→ WHAT IS NEEDED:
Please retype, character for character, the portion of the entries below that runs from the line containing "[Modules complete in this genome]" to the last line.

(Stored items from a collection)

========

Sulfur metabolism - Salmonella enterica subsp. enterica serovar Paratyphi A ATCC9150
KEGG pathway spt00920
Organism: Salmonella enterica subsp. enterica serovar Paratyphi A ATCC9150 (Prokaryotes > Bacteria > Enterobacteria > Salmonella)
Class: Metabolism > Energy metabolism

[Assimilatory sulfate reduction, sulfate => H2S (module M00176, complete in this genome)]
1) Sulfate <=> Adenylyl sulfate. ATP + Sulfate <=> Diphosphate + Adenylyl sulfate (R00529, EC 2.7.7.4). Catalysed by sulfate adenylyltransferase subunit 1: cysN (SPA2790); sulfate adenylyltransferase subunit 2: cysD (SPA2791).
2) Adenylyl sulfate => 3'-Phosphoadenylyl sulfate. ATP + Adenylyl sulfate <=> ADP + 3'-Phosphoadenylyl sulfate (R00509, EC 2.7.1.25). Catalysed by adenylylsulfate kinase: cysC (SPA2789).
3) 3'-Phosphoadenylyl sulfate => Sulfite. Thioredoxin + 3'-Phosphoadenylyl sulfate <=> Thioredoxin disulfide + Sulfite + Adenosine 3',5'-bisphosphate (R02021, EC 1.8.4.8). Catalysed by phosphoadenosine phosphosulfate reductase: cysH (SPA2802).
4) Sulfite <=> Hydrogen sulfide. Hydrogen sulfide + 3 NADP+ + 3 H2O <=> Sulfite + 3 NADPH + 3 H+ (R00858, EC 1.8.1.2). Catalysed by sulfite reductase (NADPH) flavoprotein alpha-component: cysJ (SPA2804); sulfite reductase (NADPH) hemoprotein beta-component: cysI (SPA2803); anaerobic sulfite reductase subunit C: asrC (SPA0316); anaerobic sulfite reductase subunit A: asrA (SPA0318); anaerobic sulfite reductase subunit B: asrB (SPA0317).

[Cysteine biosynthesis, serine => cysteine (module M00021, complete in this genome)]
1) L-Serine => O-Acetyl-L-serine. L-Serine + Acetyl-CoA <=> O-Acetyl-L-serine + CoA (R00586, EC 2.3.1.30). Catalysed by serine O-acetyltransferase: cysE (SPA3551).
2) O-Acetyl-L-serine + Hydrogen sulfide => L-Cysteine. O-Acetyl-L-serine + Hydrogen sulfide <=> L-Cysteine + Acetate (R00897, EC 2.5.1.47). Catalysed by cysteine synthase: cysK (SPA0435).

[Further reactions]
  3'-Phosphoadenylyl sulfate => Adenylyl sulfate. 3'-Phosphoadenylyl sulfate + H2O <=> Adenylyl sulfate + Orthophosphate (R00508, EC 3.1.3.7). Catalysed by 3'(2'), 5'-bisphosphate nucleotidase: cysQ (SPA4223).
  Sulfite <=> Hydrogen sulfide. Sulfite + 3 NADH + 3 H+ <=> Hydrogen sulfide + 3 NAD+ + 3 H2O (R10146). Catalysed by anaerobic sulfite reductase subunit C: asrC; anaerobic sulfite reductase subunit A: asrA; anaerobic sulfite reductase subunit B: asrB.
  O-Succinyl-L-homoserine + Hydrogen sulfide => Succinate + L-Homocysteine. O-Succinyl-L-homoserine + Hydrogen sulfide <=> L-Homocysteine + Succinate (R01288, EC 2.5.1.48). Catalysed by cystathionine gamma-synthase: metB (SPA3943).
  Dimethyl sulfoxide => Dimethyl sulfide. Dimethyl sulfide + Menaquinone + H2O <=> Dimethyl sulfoxide + Menaquinol (R09501, EC 1.8.5.3). Catalysed by anaerobic dimethyl sulfoxide reductase subunit A: dmsA (SPA1834); anaerobic dimethyl sulfoxide reductase subunit B: dmsB (SPA1357), dmsB (SPA1833), dmsB (SPA4124); anaerobic dimethyl sulfoxide reductase subunit C: dmsC (SPA4125).
  Thiosulfate => Sulfite. Thiosulfate + Cyanide ion <=> Sulfite + Thiocyanate (R01931, EC 2.8.1.1). Catalysed by thiosulfate/3-mercaptopyruvate sulfurtransferase: sseA (SPA0334); thiosulfate sulfurtransferase: glpE (SPA3383); thiosulfate sulfurtransferase: pspE (SPA1198).
  Thiosulfate <=> Hydrogen sulfide + Sulfite. Thiosulfate + Menaquinol <=> Sulfite + Hydrogen sulfide + Menaquinone (R10149, EC 1.8.5.5). Catalysed by thiosulfate reductase electron transport protein: phsB (SPA0807); thiosulfate reductase cytochrome b subunit: phsC (SPA0808).
  Tetrathionate => Thiosulfate. Tetrathionate + 2 e- <=> 2 Thiosulfate (R10150). Catalysed by tetrathionate reductase subunit A: ttrA (SPA1470); tetrathionate reductase subunit C: ttrC (SPA1469).
  L-Homoserine => O-Succinyl-L-homoserine. Succinyl-CoA + L-Homoserine <=> CoA + O-Succinyl-L-homoserine (R01777, EC 2.3.1.46). Catalysed by homoserine O-succinyltransferase/O-acetyltransferase: metA (SPA4020).

[Other genes on the map]
  cysP (SPA0422): thiosulphate-binding protein precursor [K02048]
  sbp (SPA3906): periplasmic sulphate binding protein [K23163]
  cysU (SPA0423): sulphate transport system permease protein CysT [K02046]
  cysW (SPA0424): sulphate transport system permease protein CysW [K02047]
  cysA (SPA0425): sulphate transport ATP-binding protein CysA [K02045; EC 7.3.2.3]

[Modules complete in this genome]
  Cysteine biosynthesis, serine => cysteine (M00021)
  Assimilatory sulfate reduction, sulfate => H2S (M00176)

========

→ WRITTEN RESPONSE:
[Modules complete in this genome]
  Cysteine biosynthesis, serine => cysteine (M00021)
  Assimilatory sulfate reduction, sulfate => H2S (M00176)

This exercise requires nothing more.